2013 Hollywood Casino 400
- Date: October 6, 2013
- Location: Kansas City, Kansas
- Course: Permanent racing facility
- Course length: 1.5 miles (2.4 km)
- Distance: 267 laps, 400.5 mi (644.5 km)
- Weather: Temperatures reaching up to 64.9 °F (18.3 °C); wind speeds up to 13 miles per hour (21 km/h)
- Average speed: 114.884 mph (184.888 km/h)

Pole position
- Driver: Kevin Harvick; / Richard Childress Racing

Most laps led
- Driver: Kevin Harvick / Richard Childress Racing
- Laps: 138

Winner
- No. 29: Kevin Harvick / Richard Childress Racing

Television in the United States
- Network: ESPN
- Announcers: Allen Bestwick, Dale Jarrett and Andy Petree

= 2013 Hollywood Casino 400 =

The 2013 Hollywood Casino 400 was a NASCAR Sprint Cup Series race that was held on October 6, 2013, at Kansas Speedway in Kansas City, Kansas. Contested over 267 laps on the 1.5–mile (2.4 km) oval, it was the 30th race of the 2013 Sprint Cup Series championship, and the 4th race in the Chase for the Sprint Cup.
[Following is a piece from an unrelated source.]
Column: mmc1.xlsx-Mesenchymal-List_of_driver_genes_in_mesenchymal_subtype_GBM
Genes (1318): AASDH, ABCA13, ABCA4, ABCA6, ABCA8, ABCB4, ABCB5, ABCB8, ABCC4, ABCC8, ABCC9, ABCG2, ABI3BP, ABL1, ABTB1, ABTB3, ACACA, ACER2, ACKR1, ACSM2A, ACSM2B, ACTL7B, ACTL9, ACTN1, ACTR8, ACVRL1, ADAM12, ADAM22, ADAM28, ADAMTS12, ADAMTS2, ADAMTS20, ADAMTSL1, ADAP1, ADARB2, ADCK1, ADCY2, ADD1, ADD2, ADGRE2, ADGRE3, ADGRF5, ADGRG4, ADGRG6, AFDN, AFF2, AFM, AGAP2, AHNAK, AHNAK2, AICDA, AIDA, AIF1, AIFM1, AKAP17A, AKR1C2, ALDH1A1, ALDH1L2, ALG1, ALOX12B, ALPK1, ALPK3, AMER3, AMPD1, AMPH, AMZ2, ANGPT4, ANGPTL5, ANK1, ANK2, ANKRD30B, ANKRD33, ANKRD36, ANKS1B, ANO2, ANO7, AOX1, AP1B1, AP3D1, APBA1, APBB1, APC, ARFGEF3, ARHGAP15, ARHGAP25, ARHGAP45, ARHGEF10, ARHGEF28, ARHGEF7, ARID1B, ARIH1, ARMC3, ARSD, ASB4, ASIC3, ASPM, ASTN1, ASXL1, ASXL3, ATF7IP, ATG4D, ATG5, ATM, ATP11A, ATP11B, ATP11C, ATP13A2, ATP2A3, ATP2B3, ATP2C2, ATP8A1, ATP8B4, ATRX, AXL, B3GALNT1, B3GNT2, B4GALNT3, BAIAP2L1, BARD1, BAZ2A, BCAR3, BCL11A, BCL2A1, BCL2L13, BCL2L14, BFSP1, BLTP1, BOD1L1, BPIFB3, BRCA1, BRD4, BRSK1, BRWD1, BSN, BTK, BTN3A2, C8B, CABP1, CABYR, CACNA1D, CACNA1E, CACNA1G, CACNA1H, CACNA1I, CACNA1S, CACNA2D1, CACNB3, CADM2, CADPS, CADPS2, CALCOCO1, CALN1, CAMK1, CAMSAP2, CAND2, CAPS2, CARMIL2, CASK, CASKIN1, CASP10, CASS4, CBARP, CCDC138, CCDC141, CCDC178, CCDC180, CCDC22, CCDC33, CCDC60, CCDC66, CCDC9B, CCHCR1, CCL14, CCSER1, CD163, CD36, CD37, CD5L, CD6, CD84, CD8A, CD99L2, CDC42BPG, CDH18, CDH23, CDH5, CDH7, CDH9, CDHR3, CDK7, CDYL2, CELF4, CENPE, CENPF, CEP350, CFAP20DC, CFAP299, CFAP47, CFAP97, CFHR4, CHD4, CHD5, CHD8, CHGB, CHN2, CHP2, CHRM2, CHRNB3, CHRNB4, CHST5, CIMAP1A, CIT, CKAP5, CLASP1, CLCN6, CLDN6, CLIC5, CLIP1, CLNK, CMBL, CNKSR1, CNN2, CNTLN, CNTN1, CNTNAP3, COBL, COBLL1, COL11A1, COL12A1, COL18A1, COL1A1, COL24A1, COL4A4, COL4A5, COL4A6, COL6A2, COL6A3, COL6A5, COLEC12, COLGALT1, CPAMD8, CPS1, CPT1A, CRACD, CRLF1, CRTAC1, CRYBG2, CSAG1, CSF2RA, CSF2RB, CSKMT, CSMD2, CSMD3, CST7, CT45A2, CTAG2, CTAGE1, CTBP2, CTIF, CTNNA2, CTNND2, CTTN, CUL1, CX3CR1, CXorf65, CYC1, CYLC2, CYP3A5, CYP4A11, CYP4B1, CYP4F3, DAB2IP, DCAF12L2, DCHS2, DCX, DDC, DDI1, DDX11, DDX17, DDX25, DDX4, DDX60, DEFB118, DENND1A, DENND2A, DENND4C, DGKI, DHX30, DHX34, DHX40, DICER1, DIP2A, DLEC1, DLG4, DLGAP4, DMBT1, DMBX1, DMD, DMGDH, DNAAF9, DNAH1, DNAH10, DNAH11, DNAH17, DNAH2, DNAH3, DNAH5, DNAH7, DNAH8, DNAJC6, DNASE1L1, DNM2, DNMBP, DOCK10, DOCK2, DOCK7, DOCK8, DPEP1, DPP10, DRD5, DROSHA, DSC2, DSG2, DST, DSTYK, DUS4L, DYTN, E2F7, EAPP, EBF1, ECM2, EDA, EDARADD, EFNB2, EGFLAM, EGFR, EHMT2, EIF2AK3, EIF3L, ELAPOR2, ELMO1, ELN, EML2, EML5, ENO3, ENPP2, EP400, EPB41L3, EPB42, EPC1, EPHA1, EPHA6, EPHB1, EPS15, EPX, ERCC1, ERCC6L, ERG, ERMARD, ESR1, ESRRB, ETV5, EVI2B, F13A1, F8, FADS6, FAM13A, FAM13B, FAM181A, FAN1, FANCD2, FAT1, FAT2, FAT4, FBLIM1, FBLN2, FBN2, FBXL17, FBXL18, FBXL19, FBXO22, FBXO31, FCRL3, FCRLA, FEZ2, FGA, FGD1, FGD2, FGD3, FGD5, FGF18, FGFR3, FILIP1, FILIP1L, FIS1, FKBP10, FKBP6, FKBP9, FLG, FLI1, FLNA, FLNB, FLRT1, FLT1, FLT4, FN1, FOSB, FOXD4L5, FOXJ1, FOXP2, FRAS1, FSTL1, FSTL4, FXR2, G6PD, GABRA3, GABRA5, GABRB2, GABRB3, GADL1, GAK, GALNT8, GANAB, GAREM1, GBP5, GC, GCA, GCK, GDPD2, GDPGP1, GEMIN4, GEMIN8, GFPT1, GGT5, GHSR, GIGYF2, GIMAP5, GJB3, GKN1, GLS, GOLGA1, GOLGA3, GOLGA6L10, GPBAR1, GPN1, GPR137, GPR148, GPR15, GPR153, GPR161, GPR17, GPR32, GPR45, GPRASP2, GRAMD1B, GRAMD2B, GRB10, GRHL3, GRIA2, GRIK3, GRIP1, GRK3, GRM3, GRM4, GRM5, GRM8, GZMB, H2BC1, H2BW1, HASPIN, HCAR1, HCK, HCLS1, HCN1, HCRTR1, HCRTR2, HDAC2, HEATR3, HEATR5A, HECTD4, HECW1, HELB, HERC1, HERC2, HGFAC, HGSNAT, HHIPL1, HIF1A, HIPK2, HLA-DOA, HMCN1, HNF1A, HNF1B, HNF4A, HNRNPF, HNRNPR, HOMEZ, HRH2, HS3ST4, HSPA8, HSPG2, HTR1E, HUWE1, HYDIN, HYI, IARS1, ICAM1, ICOSLG, IDUA, IFI16, IFRD2, IFT56, IGF1, IGFN1, IGSF10, IGSF22, IL1R1, IL1RN, IL27, IL31RA, IL4I1, IL5RA, ING1, INPP5A, INSRR, INTS6L, IPO11, IPO9, IRAG1, IRS4, ISCU, ISLR, ITGA4, ITGAD, ITGAX, ITGB2, ITGB3, ITGB4, ITIH3, ITPR1, ITPR3, ITPRID1, ITSN1, JADE1, JADE2, JAG1, JAK3, JCAD, JHY, KALRN, KARS1, KASH5, KAT5, KATNIP, KAZN, KBTBD2, KCNB2, KCNK10, KCNK9, KCNN2, KCNQ5, KCNT1, KCNT2, KCNV1, KCTD7, KDM2B, KDM4E, KDM7A, KDM8, KEL, KIAA0825, KIAA1210, KIAA1549, KIAA1958, KIF13A, KIF16B, KIF18B, KIF1A, KIF21A, KIF21B, KIF5B, KIF7, KIRREL1, KIRREL2, KIT, KLF7, KLHL13, KLHL20, KLHL34, KLHL4, KLHL5, KLKB1, KLRC2, KLRC3, KMT2A, KMT2C, KMT2D, KPRP, KRAS, KRT12, KRT84, KRTAP10-10, KRTAP19-1, KRTAP19-3, KRTAP20-2, KSR2, LAIR1, LAMB4, LAMC3, LARP1B, LAS1L, LCAT, LCK, LCT, LEKR1, LILRA1, LILRA6, LILRB3, LILRB5, LIPI, LMAN2L, LMNTD1, LMO7, LMTK1, LONRF3, LPAR1, LRBA, LRIF1, LRIG1, LRP1B, LRP3, LRP5, LRP8, LRRC31, LRRC43, LRRC75A, LRRIQ1, LRRK1, LSM14B, LTK, LYST, LZTR1, MADD, MAG, MAGEB10, MAGEB2, MAGEB6, MAGEC2, MAGEE1, MAML3, MAP1S, MAP3K1, MAP3K19, MAP3K6, MAP3K7CL, MAP3K9, MAP4K1, MAPKBP1, MAST1, MAST4, MATN2, MATN4, MATR3, MBD1, MCF2, MCHR2, MCM2, MCM7, MDC1, MDP1, MEAK7, MECOM, METTL25B, MFSD12, MGAM, MGAT5B, MIA3, MICAL2, MID2, MKS1, MMD2, MMEL1, MOB3C, MOV10L1, MPDZ, MPPED1, MROH7, MS4A1, MS4A14, MS4A3, MS4A6A, MS4A7, MST1R, MTA3, MTMR1, MTNR1B, MUC16, MUC20, MUC3A, MUC4, MUC5B, MUS81, MXRA5, MYCBPAP, MYCN, MYH13, MYO1H, MYO3A, MYOCD, MYOM1, MYOM2, MYSM1, NADSYN1, NALCN, NAPB, NBEAL2, NCAN, NCAPH2, NCKAP1L, NCKIPSD, NCR1, NDST3, NDST4, NEB, NEBL, NECAB2, NECTIN4, NEDD8-MDP1, NEK3, NELL1, NF1, NFX1, NHLRC2, NIPAL4, NIPBL, NLRP12, NLRP7, NLRP8, NLRP9, NMRK2, NOBOX, NOL6, NOL9, NOP56, NOX4, NPIPA5, NPIPB6, NPLOC4, NPRL2, NR0B1, NR1H4, NR2F2, NRF1, NRK, NRXN1, NSUN7, NTNG2, NTRK3, NUDT11, NUP214, NWD1, NYNRIN, OBSCN, OCA2, ODAD2, ODF2, ODF2L, ODF4, OGG1, OGT, OLFML2A, OLIG2, OOEP, OPN4, OPN5, OPRM1, OR10A3, OR10A6, OR10G2, OR10J1, OR1B1, OR1N2, OR2A2, OR2F2, OR2L13, OR2L8, OR2M3, OR2T6, OR2Z1, OR4C46, OR51D1, OR51T1, OR52J3, OR52R1, OR5A1, OR5H2, OR5K1, OR5K4, OR5M9, OR5P2, OR5T3, OR5W2, OR8B4, OR8J3, OTOP2, OTUD5, OXSM, P2RY2, P2RY8, P4HTM, PABPC4, PACS1, PALM2AKAP2, PAN3, PAOX, PAPOLB, PAQR3, PARP12, PASK, PAX4, PCBP3, PCDH11X, PCDH11Y, PCDH18, PCDH19, PCDH20, PCDHA1, PCDHA10, PCDHA2, PCDHA3, PCDHA4, PCDHA8, PCDHB11, PCDHB13, PCDHB2, PCDHGA1, PCDHGA4, PCDHGB1, PCDHGB3, PCDHGC3, PCLO, PDE2A, PDE3A, PDE4DIP, PDP2, PDZD7, PDZRN3, PEAK1, PEAR1, PEG3, PEX11A, PFKFB3, PGA4, PGA5, PHACTR2, PHF12, PHF20, PHF8, PHKA1, PHLDA2, PHLDB2, PHRF1, PI4K2A, PIAS1, PICALM, PID1, PIK3C2B, PIK3C2G, PIK3CA, PIK3CD, PIK3R1, PIP5K1B, PITX2, PKHD1, PKHD1L1, PLA2G7, PLAG1, PLB1, PLCB1, PLCD1, PLCE1, PLCG2, PLCL1, PLD2, PLEC, PLEK2, PLEKHG2, PLEKHG4B, PLEKHM3, PLXNA4, PLXNB3, PMFBP1, PNISR, PNKD, PNMA5, PNMA8B, PNPLA7, POF1B, POLR1B, POLR3D, POLRMT, POM121, POM121C, POM121L12, POTEC, POTEE, POTEF, PPARGC1B, PPEF1, PPEF2, PPFIA2, PPM1L, PPP1R10, PPP1R21, PPP1R3A, PPP2R1B, PPP4R1, PRAG1, PRDM13, PRDM15, PRDM7, PRDM9, PREP, PREX1, PREX2, PRIMA1, PRKDC, PRKG2, PRKX, PRMT2IP, PRMT8, PROX2, PRP4K, PRPS1L1, PRPSAP1, PRR12, PRR16, PRRT1, PRSS3, PRSS35, PRSS48, PSD3, PSD4, PSG1, PSG8, PTEN, PTK2B, PTPN12, PTPN6, PTPRA, PTPRB, PTPRD, PTPRF, PTPRK, PTPRM, PTPRN2, PTPRR, PTPRT, PTPRU, PTPRZ1, PUDP, PUM1, PYGB, PYHIN1, QTMAN, RAB11FIP2, RABGEF1, RADX, RAI1, RAPGEF6, RAPH1, RASAL2, RASSF6, RBFA, RBFOX1, RBM44, RBM47, RBMXL2, RBP3, RC3H2, RDH8, RELN, REPIN1, REPS2, RETN, REV3L, RFPL2, RGL3, RGPD3, RGPD8, RGR, RGS22, RGS4, RGS9, RHBDL3, RIBC1, RIMBP2, RIMBP3, RIMS2, RIN3, RIPOR1, RNF17, RNF213, RNF43, ROS1, RPA4, RPGR, RPS6KA5, RPSA2, RREB1, RSKR, RSPH6A, RTKN2, RUFY3, RUNX1T1, RYR2, SACS, SAGE1, SAMHD1, SARDH, SARS2, SASH1, SBK2, SCAND3, SCARB1, SCGB1C1, SCN10A, SCN5A, SCN7A, SCN9A, SCNN1B, SCNN1D, SCRN3, SDK2, SEC14L3, SEC16A, SEC63, SECISBP2L, SELE, SEMA3C, SEMA6D, SERAC1, SERINC4, SERPINA1, SERPINA11, SERPINA3, SERPINB13, SERPINB5, SERPINE1, SETBP1, SETD2, SEZ6L2, SFTPC, SGK1, SGO2, SHANK3, SHTN1, SIGLEC6, SIGLEC8, SIN3A, SIPA1L1, SIPA1L2, SIRT5, SKAP2, SKOR1, SLC12A5, SLC14A2, SLC22A5, SLC25A39, SLC27A1, SLC2A1, SLC2A14, SLC2A2, SLC30A3, SLC34A3, SLC35B3, SLC35F5, SLC45A4, SLC46A2, SLC4A10, SLC4A2, SLC4A4, SLC9A3, SLC9A8, SLC9C2, SLCO2B1, SLCO5A1, SLF1, SLIT1, SLIT3, SLMAP, SMAD3, SMAGP, SMARCA4, SMG5, SNAP25, SNAP91, SNX14, SOAT1, SOCS5, SOHLH1, SON, SORCS1, SORCS3, SOX3, SOX6, SPAG16, SPAG5, SPATA31D1, SPATS2L, SPG11, SPHKAP, SPPL2A, SPRY4, SPSB1, SPTBN1, SPTBN4, SRGAP1, SRGAP3, SRPRA, SRRM4, SSH1, SSTR4, ST6GAL2, ST8SIA3, STAG2, STAMBPL1, STAT5A, STXBP5L, SUN3, SUPT20H, SVEP1, SVOPL, SYCE1, SYDE2, SYNE1, SYNE2, SYNE3, SYNM, SYT16, SYTL4, TAFA5, TAS1R2, TAS2R41, TBC1D22A, TBC1D3C, TBC1D3H, TBC1D8, TBC1D8B, TBC1D9, TBK1, TCF7L2, TCHH, TDP2, TDRD9, TEC, TEK, TEKT5, TERT, TES, TEX11, TG, THRB, THSD7B, TIMCC, TJP3, TLCD5, TLL1, TLR8, TM9SF4, TMC4, TMEM131L, TMEM132D, TMEM144, TMEM156, TMEM164, TMEM255A, TMPRSS15, TMPRSS3, TMPRSS6, TNKS, TNPO3, TP53, TP63, TPD52L3, TPO, TPRN, TPST2, TPTE2, TRABD2A, TRAF1, TRAK1, TREML2, TREX2, TRIM26, TRIM43, TRIM49, TRIM5, TRIM50, TRIM51, TRIM55, TRIM58, TRIM6, TRIM6-TRIM34, TRIM72, TRMT44, TRPC1, TRPC3, TRPC4, TRPC7, TRPM1, TRPM3, TRPM6, TRPM8, TRPS1, TRPV4, TRRAP, TSKS, TTC17, TTF2, TTLL13, TTN, TUBB1, TUBB4A, TUT7, TXNDC2, TXNRD1, TYRO3, UBA1, UBE2O, UBE3B, UBE4B, UBR4, UGGT2, UGT2B10, UGT2B7, ULK4, UMOD, UNC13B, UNC13D, UNC5A, UNKL, USH1G, USH2A, USP11, USP35, USP42, USP45, USP49, USP6, USP9X, UVRAG, VCX3B, VHL, VIRMA, VPS13A, VPS50, VPS72, WDR47, WDR64, WDR74, WDR86, WDR88, WFDC8, WIF1, WNK2, WNK3, WNK4, WSCD2, XCL1, XDH, XK, XRCC5, YY1AP1, ZBBX, ZBED1, ZBTB37, ZC3H11D, ZC3H12B, ZC3H13, ZCCHC12, ZDBF2, ZFC3H1, ZFHX3, ZFHX4, ZFP30, ZIC3, ZIC4, ZNF208, ZNF248, ZNF28, ZNF3, ZNF318, ZNF366, ZNF37A, ZNF391, ZNF429, ZNF445, ZNF483, ZNF496, ZNF534, ZNF625, ZNF644, ZNF667, ZNF668, ZNF676, ZNF688, ZNF692, ZNF697, ZNF780B, ZNF792, ZNF81, ZNF860, ZNF875, ZNF98, ZPBP, ZPLD1, ZSCAN29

Kevin Harvick of Richard Childress Racing won the race, his third win of the season, while Kurt Busch finished second and Jeff Gordon finished third.

The 15 cautions flown during the race were a track record.

==Report==
=== Entry list ===
(R) - Denotes rookie driver.

(i) - Denotes driver who is ineligible for series driver points.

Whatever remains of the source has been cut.